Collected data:
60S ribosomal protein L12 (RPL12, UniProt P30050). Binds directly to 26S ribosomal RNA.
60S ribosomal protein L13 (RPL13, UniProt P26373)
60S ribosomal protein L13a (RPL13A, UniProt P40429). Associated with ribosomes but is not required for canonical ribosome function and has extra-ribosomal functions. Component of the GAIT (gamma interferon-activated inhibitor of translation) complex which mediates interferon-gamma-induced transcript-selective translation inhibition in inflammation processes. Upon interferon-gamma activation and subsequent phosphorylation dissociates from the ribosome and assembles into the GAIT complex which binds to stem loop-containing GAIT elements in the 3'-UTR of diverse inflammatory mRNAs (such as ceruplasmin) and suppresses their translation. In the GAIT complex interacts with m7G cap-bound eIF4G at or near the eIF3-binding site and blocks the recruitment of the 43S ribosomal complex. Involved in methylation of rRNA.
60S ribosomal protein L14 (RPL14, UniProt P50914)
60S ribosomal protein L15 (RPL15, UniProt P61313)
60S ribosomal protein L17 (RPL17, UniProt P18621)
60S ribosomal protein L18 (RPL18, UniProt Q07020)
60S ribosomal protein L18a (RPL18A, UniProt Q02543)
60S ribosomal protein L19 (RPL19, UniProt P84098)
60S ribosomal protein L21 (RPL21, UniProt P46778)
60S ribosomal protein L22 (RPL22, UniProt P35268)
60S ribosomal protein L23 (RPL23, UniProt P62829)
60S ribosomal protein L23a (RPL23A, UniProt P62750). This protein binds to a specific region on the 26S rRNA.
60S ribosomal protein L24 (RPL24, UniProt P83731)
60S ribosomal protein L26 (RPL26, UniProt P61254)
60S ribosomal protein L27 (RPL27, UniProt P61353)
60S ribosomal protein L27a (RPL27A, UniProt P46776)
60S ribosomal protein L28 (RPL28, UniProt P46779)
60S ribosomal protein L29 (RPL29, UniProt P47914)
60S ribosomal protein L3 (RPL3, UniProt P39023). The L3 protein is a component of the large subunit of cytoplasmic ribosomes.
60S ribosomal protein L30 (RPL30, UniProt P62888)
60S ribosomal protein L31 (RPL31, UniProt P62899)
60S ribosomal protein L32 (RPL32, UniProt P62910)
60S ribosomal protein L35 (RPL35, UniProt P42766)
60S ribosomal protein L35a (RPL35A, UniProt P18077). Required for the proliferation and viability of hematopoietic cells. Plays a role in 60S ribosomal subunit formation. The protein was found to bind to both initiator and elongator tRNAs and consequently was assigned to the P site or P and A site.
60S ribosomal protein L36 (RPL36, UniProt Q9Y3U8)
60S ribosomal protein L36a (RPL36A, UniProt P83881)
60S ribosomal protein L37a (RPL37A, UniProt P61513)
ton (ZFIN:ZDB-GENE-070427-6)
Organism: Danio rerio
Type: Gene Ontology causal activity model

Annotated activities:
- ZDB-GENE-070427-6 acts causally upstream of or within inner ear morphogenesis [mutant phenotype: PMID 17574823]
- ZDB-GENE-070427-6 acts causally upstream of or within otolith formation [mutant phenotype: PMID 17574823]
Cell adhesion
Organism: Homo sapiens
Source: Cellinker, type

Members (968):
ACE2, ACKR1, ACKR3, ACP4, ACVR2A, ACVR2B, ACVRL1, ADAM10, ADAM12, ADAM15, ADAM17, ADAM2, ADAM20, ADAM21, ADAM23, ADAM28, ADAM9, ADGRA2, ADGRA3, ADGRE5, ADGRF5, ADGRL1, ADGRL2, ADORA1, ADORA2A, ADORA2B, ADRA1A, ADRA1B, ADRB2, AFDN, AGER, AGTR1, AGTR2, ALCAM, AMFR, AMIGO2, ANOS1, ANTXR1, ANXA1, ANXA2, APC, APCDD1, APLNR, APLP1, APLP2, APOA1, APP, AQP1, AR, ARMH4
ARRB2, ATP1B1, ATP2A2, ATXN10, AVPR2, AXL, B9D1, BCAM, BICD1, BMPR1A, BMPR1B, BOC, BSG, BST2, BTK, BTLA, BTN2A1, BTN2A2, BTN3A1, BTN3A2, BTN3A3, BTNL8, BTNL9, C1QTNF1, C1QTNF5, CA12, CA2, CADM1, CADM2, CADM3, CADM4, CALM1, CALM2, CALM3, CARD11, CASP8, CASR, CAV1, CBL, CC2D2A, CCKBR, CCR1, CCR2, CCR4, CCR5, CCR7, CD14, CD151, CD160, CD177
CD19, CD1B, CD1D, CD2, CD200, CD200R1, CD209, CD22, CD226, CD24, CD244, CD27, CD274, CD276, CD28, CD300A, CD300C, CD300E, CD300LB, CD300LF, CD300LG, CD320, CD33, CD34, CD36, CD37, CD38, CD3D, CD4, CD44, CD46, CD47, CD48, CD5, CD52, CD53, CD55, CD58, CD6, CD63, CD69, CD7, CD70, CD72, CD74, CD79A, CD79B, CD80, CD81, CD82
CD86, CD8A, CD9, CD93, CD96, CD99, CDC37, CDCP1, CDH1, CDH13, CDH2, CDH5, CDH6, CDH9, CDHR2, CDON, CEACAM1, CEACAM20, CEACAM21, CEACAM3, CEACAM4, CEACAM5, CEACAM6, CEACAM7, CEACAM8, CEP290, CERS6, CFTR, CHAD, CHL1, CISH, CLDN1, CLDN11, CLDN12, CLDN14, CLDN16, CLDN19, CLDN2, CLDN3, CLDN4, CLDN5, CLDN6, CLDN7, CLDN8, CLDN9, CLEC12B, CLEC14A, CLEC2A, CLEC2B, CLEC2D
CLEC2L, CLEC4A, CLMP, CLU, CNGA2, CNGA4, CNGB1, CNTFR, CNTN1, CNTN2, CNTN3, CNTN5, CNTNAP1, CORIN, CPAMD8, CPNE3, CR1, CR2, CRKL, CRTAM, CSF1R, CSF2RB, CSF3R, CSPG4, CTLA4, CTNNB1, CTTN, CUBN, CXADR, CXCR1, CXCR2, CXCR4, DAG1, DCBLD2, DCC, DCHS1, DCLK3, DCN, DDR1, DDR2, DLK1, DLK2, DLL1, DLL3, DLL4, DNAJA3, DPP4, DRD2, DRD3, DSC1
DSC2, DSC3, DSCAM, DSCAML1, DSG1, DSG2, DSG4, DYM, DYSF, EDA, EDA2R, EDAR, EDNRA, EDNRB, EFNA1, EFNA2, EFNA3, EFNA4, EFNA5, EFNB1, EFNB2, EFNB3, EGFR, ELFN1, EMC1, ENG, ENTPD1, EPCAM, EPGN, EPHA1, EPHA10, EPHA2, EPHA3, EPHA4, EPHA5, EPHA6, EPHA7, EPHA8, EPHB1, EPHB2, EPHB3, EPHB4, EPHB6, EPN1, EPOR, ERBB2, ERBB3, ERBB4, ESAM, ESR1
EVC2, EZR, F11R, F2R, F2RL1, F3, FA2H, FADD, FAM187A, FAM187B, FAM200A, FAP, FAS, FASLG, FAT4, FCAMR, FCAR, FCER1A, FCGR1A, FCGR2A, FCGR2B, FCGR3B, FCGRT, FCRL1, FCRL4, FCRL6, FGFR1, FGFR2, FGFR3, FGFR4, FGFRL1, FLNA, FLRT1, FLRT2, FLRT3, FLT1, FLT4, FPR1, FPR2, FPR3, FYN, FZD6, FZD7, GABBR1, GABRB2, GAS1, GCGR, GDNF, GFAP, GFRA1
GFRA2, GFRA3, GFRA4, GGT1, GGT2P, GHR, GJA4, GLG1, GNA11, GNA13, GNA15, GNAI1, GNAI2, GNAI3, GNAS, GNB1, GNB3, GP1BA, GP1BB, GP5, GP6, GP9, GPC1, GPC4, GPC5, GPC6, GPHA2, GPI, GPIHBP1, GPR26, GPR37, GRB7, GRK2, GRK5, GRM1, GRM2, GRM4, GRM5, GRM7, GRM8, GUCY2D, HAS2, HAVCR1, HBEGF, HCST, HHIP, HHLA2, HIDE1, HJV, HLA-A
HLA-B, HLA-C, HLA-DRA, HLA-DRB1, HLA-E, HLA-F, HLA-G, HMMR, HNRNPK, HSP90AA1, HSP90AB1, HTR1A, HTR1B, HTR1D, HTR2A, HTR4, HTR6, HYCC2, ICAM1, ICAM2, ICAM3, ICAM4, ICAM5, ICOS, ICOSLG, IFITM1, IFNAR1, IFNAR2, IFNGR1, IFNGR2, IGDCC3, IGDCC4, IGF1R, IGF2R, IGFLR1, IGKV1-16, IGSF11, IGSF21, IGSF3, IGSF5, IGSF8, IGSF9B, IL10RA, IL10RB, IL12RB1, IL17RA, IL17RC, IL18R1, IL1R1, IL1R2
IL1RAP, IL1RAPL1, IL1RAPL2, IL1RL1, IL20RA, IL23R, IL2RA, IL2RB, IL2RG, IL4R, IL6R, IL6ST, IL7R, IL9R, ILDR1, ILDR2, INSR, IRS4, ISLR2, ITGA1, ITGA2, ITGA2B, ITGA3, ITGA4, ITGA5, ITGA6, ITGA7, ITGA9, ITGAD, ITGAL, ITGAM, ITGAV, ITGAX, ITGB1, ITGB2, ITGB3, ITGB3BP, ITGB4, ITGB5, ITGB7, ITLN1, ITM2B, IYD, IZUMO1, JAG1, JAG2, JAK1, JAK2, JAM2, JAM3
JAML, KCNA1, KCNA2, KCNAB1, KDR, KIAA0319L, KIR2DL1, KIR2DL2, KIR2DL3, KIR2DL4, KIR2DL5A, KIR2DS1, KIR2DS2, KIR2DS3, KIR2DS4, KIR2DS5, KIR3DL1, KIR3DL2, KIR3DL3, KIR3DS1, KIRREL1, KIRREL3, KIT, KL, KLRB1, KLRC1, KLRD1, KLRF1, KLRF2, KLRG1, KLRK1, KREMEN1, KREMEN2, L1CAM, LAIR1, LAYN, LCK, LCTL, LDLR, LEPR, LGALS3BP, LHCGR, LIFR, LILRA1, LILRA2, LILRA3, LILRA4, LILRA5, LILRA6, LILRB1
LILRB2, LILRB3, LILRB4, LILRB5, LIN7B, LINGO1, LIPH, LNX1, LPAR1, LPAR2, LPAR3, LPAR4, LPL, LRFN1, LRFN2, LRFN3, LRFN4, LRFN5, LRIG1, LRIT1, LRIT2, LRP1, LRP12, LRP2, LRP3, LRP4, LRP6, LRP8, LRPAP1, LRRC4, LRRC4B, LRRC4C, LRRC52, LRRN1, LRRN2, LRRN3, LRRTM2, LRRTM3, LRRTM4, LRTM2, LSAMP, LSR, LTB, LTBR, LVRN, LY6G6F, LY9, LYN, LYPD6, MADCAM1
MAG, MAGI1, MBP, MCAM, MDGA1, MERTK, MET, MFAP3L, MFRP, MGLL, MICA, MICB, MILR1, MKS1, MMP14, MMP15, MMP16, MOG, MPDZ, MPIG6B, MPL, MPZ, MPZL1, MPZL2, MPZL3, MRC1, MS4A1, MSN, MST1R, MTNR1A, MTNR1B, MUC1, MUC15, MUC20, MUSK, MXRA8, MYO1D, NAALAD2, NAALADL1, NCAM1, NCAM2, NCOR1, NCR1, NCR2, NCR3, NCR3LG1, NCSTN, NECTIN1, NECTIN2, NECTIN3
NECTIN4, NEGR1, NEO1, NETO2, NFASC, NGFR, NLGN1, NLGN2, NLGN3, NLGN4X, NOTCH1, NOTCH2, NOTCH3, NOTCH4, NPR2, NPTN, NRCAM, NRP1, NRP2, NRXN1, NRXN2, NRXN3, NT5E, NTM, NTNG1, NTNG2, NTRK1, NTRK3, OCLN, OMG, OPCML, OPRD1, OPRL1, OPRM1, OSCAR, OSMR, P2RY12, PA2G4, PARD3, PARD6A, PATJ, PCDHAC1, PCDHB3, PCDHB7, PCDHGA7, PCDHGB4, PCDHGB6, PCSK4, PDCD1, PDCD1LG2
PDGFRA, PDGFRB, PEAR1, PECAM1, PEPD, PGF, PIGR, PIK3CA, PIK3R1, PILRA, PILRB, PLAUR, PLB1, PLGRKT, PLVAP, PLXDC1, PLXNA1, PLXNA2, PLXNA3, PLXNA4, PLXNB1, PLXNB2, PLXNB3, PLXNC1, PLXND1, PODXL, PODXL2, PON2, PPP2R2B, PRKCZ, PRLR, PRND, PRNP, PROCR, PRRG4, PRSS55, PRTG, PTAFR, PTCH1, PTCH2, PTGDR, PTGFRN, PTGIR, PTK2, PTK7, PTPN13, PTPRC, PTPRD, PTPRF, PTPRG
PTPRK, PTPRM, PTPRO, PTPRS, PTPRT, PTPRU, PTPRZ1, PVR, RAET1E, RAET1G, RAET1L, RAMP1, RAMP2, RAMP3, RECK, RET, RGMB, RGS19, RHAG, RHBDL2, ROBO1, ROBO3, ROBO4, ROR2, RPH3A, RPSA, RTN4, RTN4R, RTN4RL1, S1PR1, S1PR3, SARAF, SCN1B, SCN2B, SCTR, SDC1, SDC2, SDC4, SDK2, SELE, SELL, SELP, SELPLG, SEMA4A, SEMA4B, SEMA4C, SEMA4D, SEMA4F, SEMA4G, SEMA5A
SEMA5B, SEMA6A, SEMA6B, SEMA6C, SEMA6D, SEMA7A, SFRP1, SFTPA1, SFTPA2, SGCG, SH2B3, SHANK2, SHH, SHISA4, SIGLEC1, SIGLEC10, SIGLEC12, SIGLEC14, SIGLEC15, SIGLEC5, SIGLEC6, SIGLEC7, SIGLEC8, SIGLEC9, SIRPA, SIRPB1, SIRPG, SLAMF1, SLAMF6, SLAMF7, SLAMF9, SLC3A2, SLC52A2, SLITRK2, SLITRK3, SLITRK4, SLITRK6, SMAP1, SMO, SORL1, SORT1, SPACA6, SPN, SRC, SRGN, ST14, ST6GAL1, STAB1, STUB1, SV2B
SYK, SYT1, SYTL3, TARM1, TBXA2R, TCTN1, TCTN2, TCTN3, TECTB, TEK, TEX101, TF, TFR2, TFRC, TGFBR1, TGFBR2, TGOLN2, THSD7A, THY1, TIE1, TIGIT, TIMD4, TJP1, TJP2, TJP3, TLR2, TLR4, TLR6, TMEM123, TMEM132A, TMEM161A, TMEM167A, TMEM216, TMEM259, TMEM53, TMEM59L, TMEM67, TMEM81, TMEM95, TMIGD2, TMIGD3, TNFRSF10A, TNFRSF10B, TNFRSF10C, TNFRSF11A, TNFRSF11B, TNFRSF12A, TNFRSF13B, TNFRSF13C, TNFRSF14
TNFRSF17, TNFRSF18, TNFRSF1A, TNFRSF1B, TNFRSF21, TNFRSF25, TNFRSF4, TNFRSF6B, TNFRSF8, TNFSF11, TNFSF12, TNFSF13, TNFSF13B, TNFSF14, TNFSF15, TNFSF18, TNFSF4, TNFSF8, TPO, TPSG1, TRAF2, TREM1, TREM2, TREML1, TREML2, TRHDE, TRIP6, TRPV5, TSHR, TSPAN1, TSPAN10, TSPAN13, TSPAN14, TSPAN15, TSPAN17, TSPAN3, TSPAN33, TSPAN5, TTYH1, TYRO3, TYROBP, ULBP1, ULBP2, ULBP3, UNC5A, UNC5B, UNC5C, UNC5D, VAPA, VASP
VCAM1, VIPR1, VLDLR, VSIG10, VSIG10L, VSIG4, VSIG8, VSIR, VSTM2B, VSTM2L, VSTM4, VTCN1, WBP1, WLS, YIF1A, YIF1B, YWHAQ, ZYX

--

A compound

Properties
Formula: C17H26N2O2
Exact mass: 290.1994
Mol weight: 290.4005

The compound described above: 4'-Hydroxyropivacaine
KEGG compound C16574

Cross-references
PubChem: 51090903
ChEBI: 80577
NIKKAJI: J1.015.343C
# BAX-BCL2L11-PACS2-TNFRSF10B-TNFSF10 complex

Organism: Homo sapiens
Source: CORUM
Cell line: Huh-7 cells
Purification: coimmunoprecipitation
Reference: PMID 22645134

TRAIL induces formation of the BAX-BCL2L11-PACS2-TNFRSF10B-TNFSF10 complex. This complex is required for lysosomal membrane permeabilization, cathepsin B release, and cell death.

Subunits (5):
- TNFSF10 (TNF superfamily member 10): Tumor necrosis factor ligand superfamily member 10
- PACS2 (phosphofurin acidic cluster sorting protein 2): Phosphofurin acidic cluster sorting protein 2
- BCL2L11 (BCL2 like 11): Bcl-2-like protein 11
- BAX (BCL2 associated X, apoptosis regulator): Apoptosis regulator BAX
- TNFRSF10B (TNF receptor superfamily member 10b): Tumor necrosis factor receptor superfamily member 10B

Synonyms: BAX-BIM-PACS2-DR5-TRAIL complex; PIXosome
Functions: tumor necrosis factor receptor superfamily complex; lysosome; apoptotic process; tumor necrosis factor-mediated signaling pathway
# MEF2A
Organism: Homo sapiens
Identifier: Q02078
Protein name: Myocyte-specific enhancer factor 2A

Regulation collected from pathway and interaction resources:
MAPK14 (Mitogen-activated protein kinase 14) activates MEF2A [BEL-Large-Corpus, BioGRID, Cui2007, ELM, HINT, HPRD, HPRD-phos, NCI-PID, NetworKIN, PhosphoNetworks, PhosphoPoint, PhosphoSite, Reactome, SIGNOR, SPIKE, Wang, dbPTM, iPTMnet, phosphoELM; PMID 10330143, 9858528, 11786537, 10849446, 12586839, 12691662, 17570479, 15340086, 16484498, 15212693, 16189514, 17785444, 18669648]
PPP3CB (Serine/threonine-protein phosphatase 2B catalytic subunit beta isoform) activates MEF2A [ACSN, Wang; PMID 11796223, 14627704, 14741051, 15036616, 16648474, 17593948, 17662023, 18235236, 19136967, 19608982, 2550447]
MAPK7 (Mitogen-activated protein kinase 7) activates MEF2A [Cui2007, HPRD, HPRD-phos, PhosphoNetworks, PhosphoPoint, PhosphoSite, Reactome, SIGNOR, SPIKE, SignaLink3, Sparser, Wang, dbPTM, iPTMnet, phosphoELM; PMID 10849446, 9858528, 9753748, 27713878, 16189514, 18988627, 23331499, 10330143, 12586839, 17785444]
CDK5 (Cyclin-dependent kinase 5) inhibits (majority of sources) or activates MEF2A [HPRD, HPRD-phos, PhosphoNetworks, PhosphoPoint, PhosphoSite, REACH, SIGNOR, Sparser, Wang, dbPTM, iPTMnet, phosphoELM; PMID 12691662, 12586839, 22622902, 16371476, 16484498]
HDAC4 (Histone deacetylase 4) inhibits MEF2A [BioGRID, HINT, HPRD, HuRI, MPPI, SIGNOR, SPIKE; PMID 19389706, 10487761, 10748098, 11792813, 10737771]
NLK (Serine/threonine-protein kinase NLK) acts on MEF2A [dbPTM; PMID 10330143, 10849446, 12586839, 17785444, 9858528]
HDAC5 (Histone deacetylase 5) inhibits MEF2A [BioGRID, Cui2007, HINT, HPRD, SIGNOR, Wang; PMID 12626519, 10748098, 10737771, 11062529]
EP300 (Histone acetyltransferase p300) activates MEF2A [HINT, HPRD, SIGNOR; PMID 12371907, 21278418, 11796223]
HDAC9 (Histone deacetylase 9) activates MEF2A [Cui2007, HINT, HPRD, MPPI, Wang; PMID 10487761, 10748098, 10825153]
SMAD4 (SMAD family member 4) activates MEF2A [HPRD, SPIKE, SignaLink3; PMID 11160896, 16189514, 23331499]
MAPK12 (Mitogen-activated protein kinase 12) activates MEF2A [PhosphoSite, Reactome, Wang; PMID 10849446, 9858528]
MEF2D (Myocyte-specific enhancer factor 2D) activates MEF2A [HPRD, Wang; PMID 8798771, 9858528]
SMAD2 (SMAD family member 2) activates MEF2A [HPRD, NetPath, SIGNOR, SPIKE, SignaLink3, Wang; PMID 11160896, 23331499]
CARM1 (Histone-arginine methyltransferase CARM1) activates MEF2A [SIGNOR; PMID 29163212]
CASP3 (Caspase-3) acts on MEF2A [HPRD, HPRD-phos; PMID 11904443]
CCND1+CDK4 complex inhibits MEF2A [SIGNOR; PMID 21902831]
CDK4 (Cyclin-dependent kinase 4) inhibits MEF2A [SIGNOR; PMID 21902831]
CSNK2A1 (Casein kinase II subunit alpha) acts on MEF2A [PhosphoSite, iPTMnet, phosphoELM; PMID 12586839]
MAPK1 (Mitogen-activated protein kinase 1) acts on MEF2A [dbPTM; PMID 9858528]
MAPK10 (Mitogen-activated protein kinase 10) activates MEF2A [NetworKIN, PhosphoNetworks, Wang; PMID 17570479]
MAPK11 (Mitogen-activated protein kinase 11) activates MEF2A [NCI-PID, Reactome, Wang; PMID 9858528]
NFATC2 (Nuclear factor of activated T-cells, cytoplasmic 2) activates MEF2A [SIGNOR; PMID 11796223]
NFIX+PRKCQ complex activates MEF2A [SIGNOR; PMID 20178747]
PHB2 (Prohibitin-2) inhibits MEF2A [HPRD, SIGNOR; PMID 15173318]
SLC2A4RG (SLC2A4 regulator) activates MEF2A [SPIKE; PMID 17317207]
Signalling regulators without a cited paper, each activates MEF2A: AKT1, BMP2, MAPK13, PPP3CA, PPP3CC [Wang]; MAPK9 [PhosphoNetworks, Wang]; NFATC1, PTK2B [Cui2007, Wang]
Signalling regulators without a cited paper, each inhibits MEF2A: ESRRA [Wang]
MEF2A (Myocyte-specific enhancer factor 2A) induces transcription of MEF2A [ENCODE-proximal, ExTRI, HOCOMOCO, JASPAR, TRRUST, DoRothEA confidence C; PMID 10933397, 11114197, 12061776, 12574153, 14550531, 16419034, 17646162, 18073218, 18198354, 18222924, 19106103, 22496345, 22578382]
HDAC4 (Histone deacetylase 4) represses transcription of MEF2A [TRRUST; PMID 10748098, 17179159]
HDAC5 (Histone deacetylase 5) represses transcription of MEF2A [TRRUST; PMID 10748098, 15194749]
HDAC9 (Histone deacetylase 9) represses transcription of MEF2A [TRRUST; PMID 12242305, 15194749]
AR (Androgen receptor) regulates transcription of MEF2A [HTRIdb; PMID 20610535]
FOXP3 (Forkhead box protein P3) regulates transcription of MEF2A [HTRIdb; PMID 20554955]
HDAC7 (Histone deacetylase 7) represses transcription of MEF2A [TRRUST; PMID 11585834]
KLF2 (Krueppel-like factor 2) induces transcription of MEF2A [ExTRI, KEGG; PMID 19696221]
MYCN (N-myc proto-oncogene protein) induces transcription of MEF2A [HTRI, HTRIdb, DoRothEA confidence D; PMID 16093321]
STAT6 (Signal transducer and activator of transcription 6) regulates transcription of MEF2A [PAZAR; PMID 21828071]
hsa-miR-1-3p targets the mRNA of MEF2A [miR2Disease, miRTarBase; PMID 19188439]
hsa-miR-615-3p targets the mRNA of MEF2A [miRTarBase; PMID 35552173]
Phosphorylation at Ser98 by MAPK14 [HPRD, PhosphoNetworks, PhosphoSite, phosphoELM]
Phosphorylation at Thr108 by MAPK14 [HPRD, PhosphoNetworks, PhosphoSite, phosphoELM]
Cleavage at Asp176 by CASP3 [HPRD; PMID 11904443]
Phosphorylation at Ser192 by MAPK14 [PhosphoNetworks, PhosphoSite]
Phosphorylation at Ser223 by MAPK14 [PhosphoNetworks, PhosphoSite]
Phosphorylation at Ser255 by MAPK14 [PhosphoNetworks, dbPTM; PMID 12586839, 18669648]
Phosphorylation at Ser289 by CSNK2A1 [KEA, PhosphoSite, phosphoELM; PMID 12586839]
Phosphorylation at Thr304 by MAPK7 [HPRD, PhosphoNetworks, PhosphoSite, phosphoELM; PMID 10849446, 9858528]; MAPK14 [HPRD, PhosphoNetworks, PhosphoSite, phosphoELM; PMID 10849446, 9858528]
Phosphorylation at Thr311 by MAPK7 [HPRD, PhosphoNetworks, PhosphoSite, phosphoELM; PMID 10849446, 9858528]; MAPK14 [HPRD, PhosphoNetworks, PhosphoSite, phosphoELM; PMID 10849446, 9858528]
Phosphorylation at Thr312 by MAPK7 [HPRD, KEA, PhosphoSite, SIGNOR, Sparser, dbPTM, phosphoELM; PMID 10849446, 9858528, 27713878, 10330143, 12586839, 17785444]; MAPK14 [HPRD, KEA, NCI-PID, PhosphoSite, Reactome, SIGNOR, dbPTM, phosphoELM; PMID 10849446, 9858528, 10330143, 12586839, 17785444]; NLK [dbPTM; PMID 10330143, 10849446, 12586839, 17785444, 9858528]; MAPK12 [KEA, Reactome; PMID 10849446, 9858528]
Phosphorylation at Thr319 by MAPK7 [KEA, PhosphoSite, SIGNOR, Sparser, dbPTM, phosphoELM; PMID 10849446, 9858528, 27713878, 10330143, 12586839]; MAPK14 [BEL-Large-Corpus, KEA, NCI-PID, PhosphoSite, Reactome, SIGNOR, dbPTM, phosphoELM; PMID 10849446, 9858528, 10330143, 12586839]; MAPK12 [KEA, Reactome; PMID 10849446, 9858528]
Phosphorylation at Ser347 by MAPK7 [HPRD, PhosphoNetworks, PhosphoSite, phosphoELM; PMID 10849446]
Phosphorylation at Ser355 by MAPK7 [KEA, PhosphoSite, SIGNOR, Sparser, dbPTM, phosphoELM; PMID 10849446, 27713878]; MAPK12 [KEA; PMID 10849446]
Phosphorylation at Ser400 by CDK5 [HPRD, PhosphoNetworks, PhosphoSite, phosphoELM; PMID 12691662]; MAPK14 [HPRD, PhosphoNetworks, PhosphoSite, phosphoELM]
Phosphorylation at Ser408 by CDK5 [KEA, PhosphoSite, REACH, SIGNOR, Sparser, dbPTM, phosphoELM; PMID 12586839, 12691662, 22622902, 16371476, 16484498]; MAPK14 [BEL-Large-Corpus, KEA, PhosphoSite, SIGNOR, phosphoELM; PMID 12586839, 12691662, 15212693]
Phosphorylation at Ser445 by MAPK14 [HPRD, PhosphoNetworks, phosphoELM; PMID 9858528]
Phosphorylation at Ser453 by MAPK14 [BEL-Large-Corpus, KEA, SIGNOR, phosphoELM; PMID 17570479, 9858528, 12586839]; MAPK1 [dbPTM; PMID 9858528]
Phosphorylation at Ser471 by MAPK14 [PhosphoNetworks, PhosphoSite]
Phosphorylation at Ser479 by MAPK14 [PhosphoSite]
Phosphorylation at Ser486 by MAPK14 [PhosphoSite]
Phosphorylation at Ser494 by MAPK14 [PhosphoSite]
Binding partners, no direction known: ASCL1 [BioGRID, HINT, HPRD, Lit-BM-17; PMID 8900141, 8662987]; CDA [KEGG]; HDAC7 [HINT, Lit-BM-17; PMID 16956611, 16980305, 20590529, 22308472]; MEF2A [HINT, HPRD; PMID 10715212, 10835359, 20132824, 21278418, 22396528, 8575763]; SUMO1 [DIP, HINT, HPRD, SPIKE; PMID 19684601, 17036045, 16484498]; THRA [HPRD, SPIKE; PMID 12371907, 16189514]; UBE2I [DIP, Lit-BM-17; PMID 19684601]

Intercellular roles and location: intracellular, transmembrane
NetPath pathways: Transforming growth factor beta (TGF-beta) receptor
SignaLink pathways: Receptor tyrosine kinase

==

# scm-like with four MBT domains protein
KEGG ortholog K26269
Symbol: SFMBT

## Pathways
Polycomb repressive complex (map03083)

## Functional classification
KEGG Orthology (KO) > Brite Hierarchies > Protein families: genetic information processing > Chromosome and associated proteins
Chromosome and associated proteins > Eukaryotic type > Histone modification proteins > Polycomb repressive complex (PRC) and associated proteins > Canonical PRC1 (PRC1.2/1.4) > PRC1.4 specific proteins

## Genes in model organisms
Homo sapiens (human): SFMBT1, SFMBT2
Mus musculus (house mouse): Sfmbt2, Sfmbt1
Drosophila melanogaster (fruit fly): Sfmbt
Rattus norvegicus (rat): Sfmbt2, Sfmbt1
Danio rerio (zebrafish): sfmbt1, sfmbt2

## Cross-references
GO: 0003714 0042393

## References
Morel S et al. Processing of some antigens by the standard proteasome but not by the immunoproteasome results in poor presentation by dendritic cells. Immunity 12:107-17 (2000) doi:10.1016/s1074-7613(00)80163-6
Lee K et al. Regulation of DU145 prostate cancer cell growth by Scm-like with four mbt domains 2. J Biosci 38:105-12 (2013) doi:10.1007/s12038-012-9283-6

■ Your goal: Taking the entries above, restate exactly those lines that fall between the line with "60S ribosomal protein L12" and the line with "60S ribosomal protein L13 (RPL13, UniProt", keeping both of those lines too.

■ Completed exercise:
60S ribosomal protein L12 (RPL12, UniProt P30050). Binds directly to 26S ribosomal RNA.
60S ribosomal protein L13 (RPL13, UniProt P26373)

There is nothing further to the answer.